**Given entries**
MNXR206538: reaction in the MetaNetX namespace

Reaction: Prostaglandin PGE2 1-glyceryl ester (MNXM1560403) + H2O (WATER) = H(+) (MNXM1) + prostaglandin E2 (MNXM661) + glycerol (MNXM89612)
Mass and charge balanced.
Compounds:
- Prostaglandin PGE2 1-glyceryl ester (MNXM1560403; vmhM:CE5726), C23H38O7, charge 0, SMILES CCCCC[C@H](O)/C=C/[C@H]1[C@@H](O)CC(=O)[C@@H]1C/C=C/CCCC(=O)OC[C@H](O)CO
- H2O (WATER; mnx:WATER), H2O, charge 0, SMILES [H]O[H]
- H(+) (MNXM1; mnx:PROTON), H, charge 1, SMILES [H+]
- prostaglandin E2 (MNXM661; chebi:606564), C20H31O5, charge -1, SMILES CCCCC[C@H](O)/C=C/[C@H]1[C@H](O)CC(=O)[C@@H]1C/C=C\CCCC(=O)[O-]
- glycerol (MNXM89612; chebi:17754), C3H8O3, charge 0, SMILES OCC(O)CO

The same reaction in each source database:
- VMH RE2067C: Water + Prostaglandin PGE2 1-glyceryl ester => h + prostaglandin E2(1-) + Glycerol
# 6-deoxyerythronolide-B synthase
EC 2.3.1.94
Class: Transferases > Acyltransferases > Transferring groups other than aminoacyl groups
Systematic name: propanoyl-CoA:(2S)-methylmalonyl-CoA malonyltransferase (cyclizing)
Also called: erythronolide condensing enzyme; malonyl-CoA:propionyl-CoA malonyltransferase (cyclizing); erythronolide synthase; malonyl-CoA:propanoyl-CoA malonyltransferase (cyclizing); deoxyerythronolide B synthase; 6-deoxyerythronolide B synthase; DEBS

[Reaction]
propanoyl-CoA + 6 (2S)-methylmalonyl-CoA + 6 NADPH + 6 H+ = 6-deoxyerythronolide B + 7 CoA + 6 CO2 + H2O + 6 NADP+

[Reactions in KEGG]
Propanoyl-CoA + 6 (S)-Methylmalonyl-CoA + 6 NADPH + 6 H+ <=> 6-Deoxyerythronolide B + 7 CoA + 6 CO2 + H2O + 6 NADP+ (R00918)

[Substrates]
propanoyl-CoA; (2S)-methylmalonyl-CoA; NADPH; H+

[Products]
6-deoxyerythronolide B; CoA; CO2; H2O; NADP+

[Pathways]
Biosynthesis of 12-, 14- and 16-membered macrolides (map00522)
Metabolic pathways (map01100)
Biosynthesis of secondary metabolites (map01110)

[Comment]
The product, 6-deoxyerythronolide B, contains a 14-membered lactone ring and is an intermediate in the biosynthesis of erythromycin antibiotics. Biosynthesis of 6-deoxyerythronolide B requires 28 active sites that are precisely arranged along three large polypeptides, denoted DEBS1, -2 and -3 [6]. The polyketide product is synthesized by the processive action of a loading didomain, six extension modules and a terminal thioesterase domain [5]. Each extension module contains a minimum of a ketosynthase (KS), an acyltransferase (AT) and an acyl-carrier protein (ACP). The KS domain both accepts the growing polyketide chain from the previous module and catalyses the subsequent decarboxylative condensation between this substrate and an ACP-bound methylmalonyl extender unit, introduce by the AT domain. This combined effort gives rise to a new polyketide intermediate that has been extended by two carbon atoms [5].

[Orthologs]
6-deoxyerythronolide-B synthase EryAI (eryAI, K10817)
6-deoxyerythronolide B synthase EryAIII (eryAIII, K24564)
6-deoxyerythronolide B synthase EryAII (eryAII, K24563)

[History]
EC 2.3.1.94 created 1989, modified 2008

[References]
Omura S and Nakagawa A. Biosynthesis of 16-membered macrolide antibiotics. Antibiotics 4:175-192 (1981)
Roberts G and Leadley PF. Use of [3H]tetrahydrocerulenin to assay condensing enzyme activity in Streptomyces erythreus. Biochem Soc Trans 12:642-643 (1984)
Pfeifer BA et al. Biosynthesis of complex polyketides in a metabolically engineered strain of E. coli. Science 291:1790-2 (2001) PMID:11230695
Tsai SC et al. Crystal structure of the macrocycle-forming thioesterase domain of the erythromycin polyketide synthase: versatility from a unique substrate channel. Proc Natl Acad Sci U S A 98:14808-13 (2001) PMID:11752428
Khosla C et al. Structure and mechanism of the 6-deoxyerythronolide B synthase. Annu Rev Biochem 76:195-221 (2007) PMID:17328673
A compound

[Properties]
Formula: C78H130N5O47R

[Reactions]
CMP-N-acetylneuraminate + N-Acetylneuraminyl-D-galactosyl-N-acetyl-D-galactosaminyl-(N-acetylneuraminyl)-D-galactosyl-D-glucosylceramide <=> CMP + this compound (R04660, EC 2.4.99.-)
CMP-N-acetylneuraminate + this compound <=> CMP + GQ1 (R05113, EC 2.4.3.8)

[Pathways]
Glycosphingolipid biosynthesis - ganglio series (map00604)
Metabolic pathways (map01100)

This compound is GT1a.
KEGG compound C06138
Also called: Neu5Ac-alpha2->8Neu5Ac-alpha2->3Gal-beta1->3GalNAc-beta1->4(Neu5Ac-alpha2->3)Gal-beta1->4Glc-beta1->1'Cer; Neu5Ac-alpha2->8Neu5Ac-alpha2->3Gal-beta1->3GalNAc-beta1->4(Neu5Ac-alpha2->3)LacCer

[Comment]
Generic compound in reaction hierarchy
Same as: G00112

[Cross-references]
PubChem: 8394
ChEBI: 27691
Variant: ATP2B3 mutation
KEGG variant 492v1, Homo sapiens
Type: Loss of function
Gene: ATP2B3  plasma membrane calcium-transporting ATPase 3 isoform 3b

[Variations]
* mutation L425_V426del; ClinVar: 162469; dbSNP: rs724160011
* mutation V426_V427del; ClinVar: 162470; dbSNP: rs724160012

[Networks]
* Renin-angiotensin-aldosterone signaling (nt06316)
* Calcium signaling (nt06528)

[Diseases]
* Spinocerebellar ataxia (SCA) (H00063)
* Primary aldosteronism (H01603)

[References]
* Beuschlein F et al. Somatic mutations in ATP1A1 and ATP2B3 lead to aldosterone-producing adenomas and secondary hypertension. Nat Genet 45:440-4, 444e1-2 (2013) doi:10.1038/ng.2550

**The problem**
How many lines in these entries contain the string "KEGG"? State the number and nothing more.

**Written answer**
3